Proposed Florida Laws Would Treat Boating Under the Influence Convictions as DUI Convictions

Boating accidents are a serious problem faced by many residents of Southwest Florida. According to the Florida Fish and Wildlife Conservation Commission, there are more boating accidents in Florida each year than any other state. And alcohol plays a large part, coming in as a top-10 cause of boating accidents in Florida.

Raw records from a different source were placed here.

Organism: Prevotella denticola CRIS 18C-A. Proteins placed by automatic annotation (unreviewed entries).

Sub-pathway: (S)-dihydroorotate from bicarbonate
Step 1 of 3: carbamoyl-phosphate synthase (glutamine-hydrolyzing) (EC 6.3.5.5); glutaminase (EC 3.5.1.2). Genes: carA (HMPREF9303_2491, F0H507)
  hydrogencarbonate + L-glutamine + 2 ATP + H2O = carbamoyl phosphate + L-glutamate + 2 ADP + phosphate + 2 H(+) [RHEA:18633]
  L-glutamine + H2O = L-glutamate + NH4(+) [RHEA:15889]
Step 2 of 3: aspartate carbamoyltransferase (EC 2.1.3.2). Genes: pyrB (HMPREF9303_2386, F0H601)
  carbamoyl phosphate + L-aspartate = N-carbamoyl-L-aspartate + phosphate + H(+) [RHEA:20013]

Sub-pathway: UMP from orotate
Step 1 of 2: orotate phosphoribosyltransferase (EC 2.4.2.10). Genes: pyrE (HMPREF9303_0179, F0HAR5)
  orotidine 5'-phosphate + diphosphate = orotate + 5-phospho-alpha-D-ribose 1-diphosphate [RHEA:10380]
Step 2 of 2: orotidine-5'-phosphate decarboxylase (EC 4.1.1.23). Genes: pyrF (HMPREF9303_1411, F0H7J4)
  orotidine 5'-phosphate + H(+) = UMP + CO2 [RHEA:11596]

Not placed at a step:
Member. Genes: pyrD (HMPREF9303_1013, F0H9R1)
  (S)-dihydroorotate + A = orotate + AH2 [RHEA:18073]

Pathway: UMP biosynthesis via de novo pathway (pyrimidine metabolism) in Prevotella denticola CRIS 18C-A.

A pair of proposed bills in the Florida House and Senate could affect how the state handles convictions for boating under the influence of alcohol (BUI). The two proposed bills, House Bill 289 and Senate Bill 598, would toughen the penalties for a person convicted of boating under the influence of alcohol. If passed, the law would go into effect in July of this year. There are three primary provisions of the proposed legislation:

  1. BUI convictions would be recorded on a person’s driving record, just like convictions for driving under the influence (DUI);
  2. Prior BUI convictions would be considered prior DUI convictions for purposes of enforcing Florida’s DUI laws, and vice versa; and
  3. BUI convictions would be reported to the Department of Highway Safety and Motor Vehicles.

While these bills aim to reduce the number of boating accidents on Florida waterways, they do nothing for the victims of BUI. Fortunately, a person injured in Florida by a drunk boater can seek redress through the civil court system by filing a negligence lawsuit. To prevail in such a claim, the plaintiff must prove that the defendant owed her a duty, that he breached that duty, that the plaintiff sustained damages, and that the breach was an actual and proximate cause of the damages.

All boaters in Florida owe the people around them, including their own passengers, a duty of reasonable care. A person who chooses to drink alcohol and operate a boat has breached this duty, since his or her actions unreasonably endanger others. If those actions cause an accident that injures someone else, the injured person will have a viable claim.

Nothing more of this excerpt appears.